EEG pattern of encephalopathy
▪ Alpha rhythm slowing → theta slowing → delta slowing → loss of alpha rhythm → loss of normal faster activity → loss/attenuation of sleep architectures, abnormal arousal patterns and presence of frontal intermittent rhythmic delta activity (FIRDA) → loss of normal variability and state changes → loss of reactivity to external stimuli, burst-suppression (B-S) → electrocerebral inactivity (ECI).
Generalized Periodic Epileptiform Discharges (GPEDs)

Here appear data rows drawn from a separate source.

Model Exported from COBRA Toolbox (emilpaulitz/PCM): MetaCyc:L-phenylalanine degradation III
Organism: an organism or community that the file does not name
3 reactions and 18 genes.

reaction | equation | compartment | EC | gene rule | PMID
L-Phenylalanine:2-oxoglutarate aminotransferase | alpha-Ketoglutarate, 2-Oxoglutarate + Phenylalanine <-> Glutamate + Phenylpyruvate | chloroplast | 2.6.1.1, 2.6.1.9 | LOC113282685 or LOC113283205 or LOC113296976 or LOC113355938 or lcl_NC_039360.1_prot_XP_026454710.1_1541 or lcl_NC_039360.1_prot_XP_026454711.1_1542 or lcl_NC_039362.1_prot_XP_026387514.1_3215 or lcl_NC_039362.1_prot_XP_026387515.1_3216 | -
phenylpyruvate carboxy-lyase (phenylacetaldehyde-forming) | H+, proton + Phenylpyruvate -> CO2, carbon dioxide + Phenylacetaldehyde | chloroplast | 4.1.1.43 | Potri.006G102500 or Potri.017G151900 or Potri.009G073700 or Potri.016G120100 or Potri.011G064000 or Potri.T102400 or Potri.T143400 or Potri.004G054100 | -
phenylethylalcohol:NAD+ oxidoreductase | NAD+ + Phenylethyl alcohol <-> NADH + H+, proton + Phenylacetaldehyde | chloroplast | 1.1.1.90 | lcl_NC_039364.1_prot_XP_026402657.1_3439 or lcl_NC_039365.1_prot_XP_026407479.1_3555 | -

Periodic Lateralized Epileptiform Discharges (PLEDs)
Normal or Near-Normal EEG
Diffuse polymorphic delta slowing (delta coma)
Posterior Reversible Encephalopathy Syndrome (PRES); Diffuse Polymorphic Delta Activity with Posterior Predominance. A 10-year-old girl with microscopic polyangiitis and chronic renal failure developed visual hallucinations, lethargy, and new-onset seizures. She was on cyclophosphamide. After the visual hallucination, she was found to have elevation of her blood pressure. EEG shows continuously diffuse polymorphic delta activity (PDA) with occipital predominance. Head CT and MRI show diffuse white matter involvement, maximally expressed in the watershed areas in the two hemispheres. The patient recovered after cyclophosphamide was stopped, and the blood pressure was well controlled.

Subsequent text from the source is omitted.